Something’s up, he said.
I know. I saw the ballet dancer.
We went to the city centre. One of Ilya’s friends had called and said things were happening in Dzerzhinsky Square: Anya, Ilya, Sukhanov, Yura and I were there, but not Lena. It was madness. Protestors everywhere, shouting, jostling crowds. There had been a failed coup against Gorbachev, started by devout Communists horrified at the changes wrought by glasnost and perestroika, by openness and change.
That uncertainty from above seemed to shake people into seeing a true alternative: the end of Communism. Felix Dzerzhinsky’s statue had stood over the square in front of the Lubyanka building since 1958. He, founder of the Cheka, was hauled by a crane to the ground that night, after the failed coup.
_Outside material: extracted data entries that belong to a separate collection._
Path2Models BMID000000140581: Thiamine metabolism
Organism: Rhodopseudomonas palustris (strain BisB18)
11 reactions and 16 genes.
The model assigns no subsystems; reactions are grouped by the KEGG pathway of their KEGG reaction. Arrows are two-way because the pipeline did not curate directions.

reaction | equation | compartment | EC | gene rule | PMID
glycine oxidase | 2-iminoacetate <-> glycine | intracellular | 1.4.3.19 | RPC_2166 | -
L-cysteine:[ThiI] sulfurtransferase | L-cysteine zwitterion + [Enzyme]-cysteine <-> L-alanine zwitterion + [Enzyme]-S-sulfanylcysteine | intracellular | 2.8.1.7 | RPC_2837 or RPC_2842 or RPC_3637 or RPC_4451 | -
ATP:4-amino-2-methyl-5-phosphomethylpyrimidine phosphotransferase | 2-Methyl-4-amino-5-hydroxymethylpyrimidine diphosphate + ADP <-> ATP + 4-amino-2-methyl-5-phosphonatomethylpyrimidine(2-) | intracellular | 2.7.4.7 | RPC_1443 or MetaCyc_GH3E_1463_MONOMER | -
ATP:4-amino-5-hydroxymethyl-2-methylpyrimidine 5-phosphotransferase | H(+) + ADP + 4-amino-2-methyl-5-phosphonatomethylpyrimidine(2-) <-> ATP + 4-amino-5-hydroxymethyl-2-methylpyrimidine | intracellular | 2.7.1.49 | RPC_1443 or MetaCyc_GH3E_1463_MONOMER | -
R03472 | 4-amino-5-hydroxymethyl-2-methylpyrimidine <-> 5-amino-1-(5-phosphonato-D-ribosyl)imidazol-3-ium | intracellular | - | RPC_2162 | -
2-methyl-4-amino-5-hydroxymethylpyrimidine-diphosphate:4-methyl-5-(2-phosphoethyl)-thiazole 2-methyl-4-aminopyridine-5-methenyltransferase | H(+) + 2-Methyl-4-amino-5-hydroxymethylpyrimidine diphosphate + 4-methyl-5-(2-phosphonatooxyethyl)thiazole(2-) <-> diphosphate(3-) + thiamine(1+) monophosphate(2-) | intracellular | 2.5.1.3 | RPC_2163 or RPC_4774 or MetaCyc_GH3E_4845_MONOMER or MetaCyc_GH3E_2188_MONOMER | -
ATP:thiamin-phosphate phosphotransferase | ATP + thiamine(1+) monophosphate(2-) <-> ADP + Thiamine diphosphate | intracellular | 2.7.4.16 | RPC_2665 or MetaCyc_GH3E_2698_MONOMER | -
Thiamin diphosphate phosphohydrolase | H2O + Thiamine diphosphate <-> H(+) + thiamine(1+) monophosphate(2-) + phosphate | intracellular | 3.6.1.15 | RPC_2665 | -
1-Deoxy-D-xylulose-5-phosphate pyruvate-lyase (carboxylating) | H(+) + pyruvate + D-glyceraldehyde 3-phosphate <-> CO(2) + 1-deoxy-D-xylulose 5-phosphate(2-) | intracellular | 2.2.1.7 | RPC_1149 or MetaCyc_GH3E_1162_MONOMER | -
ATP:4-methyl-5-(2-hydroxyethyl)-thiazole 2-phosphotransferase | H(+) + ADP + 4-methyl-5-(2-phosphonatooxyethyl)thiazole(2-) <-> ATP + 5-(2-hydroxyethyl)-4-methylthiazole | intracellular | 2.7.1.50 | MetaCyc_GH3E_2188_MONOMER | -
2-(2-carboxy-4-methylthiazol-5-yl)ethyl phosphate isomerase | 2-(2-carboxy-4-methylthiazol-5-yl)ethyl phosphate <-> (R,Z)- 2-(2-carboxy-4-methylthiazol-5(2H)-ylidene)ethyl phosphate | intracellular | 5.3.99.10 | - | -

Genes: RPC_2665, MetaCyc_GH3E_2698_MONOMER, RPC_2166, RPC_2837, RPC_2842, RPC_3637, RPC_4451, RPC_2162, RPC_1443, MetaCyc_GH3E_1463_MONOMER, RPC_2163, RPC_4774, MetaCyc_GH3E_4845_MONOMER, MetaCyc_GH3E_2188_MONOMER, RPC_1149, MetaCyc_GH3E_1162_MONOMER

The square was floodlit by the lights of surrounding buildings—or maybe they were car headlights from afar. I looked at the faces of my friends in the ill gloom. Anya had her arms crossed, a cigarette in one hand resting on her elbow, her mouth a straight line of wariness, her blonde hair tinged a strange green-gold. Yura had his hands in his pockets, his glasses reflected white dots, he moved his head slowly as if searching for something. Sukhanov, in his denim vest and jeans but without Lena at his side, Ilya with his gelled hair and leather jacket—both stood smoking and staring, their eyes creased a little by unasked questions, and it made them both look older than their twenty-seven years.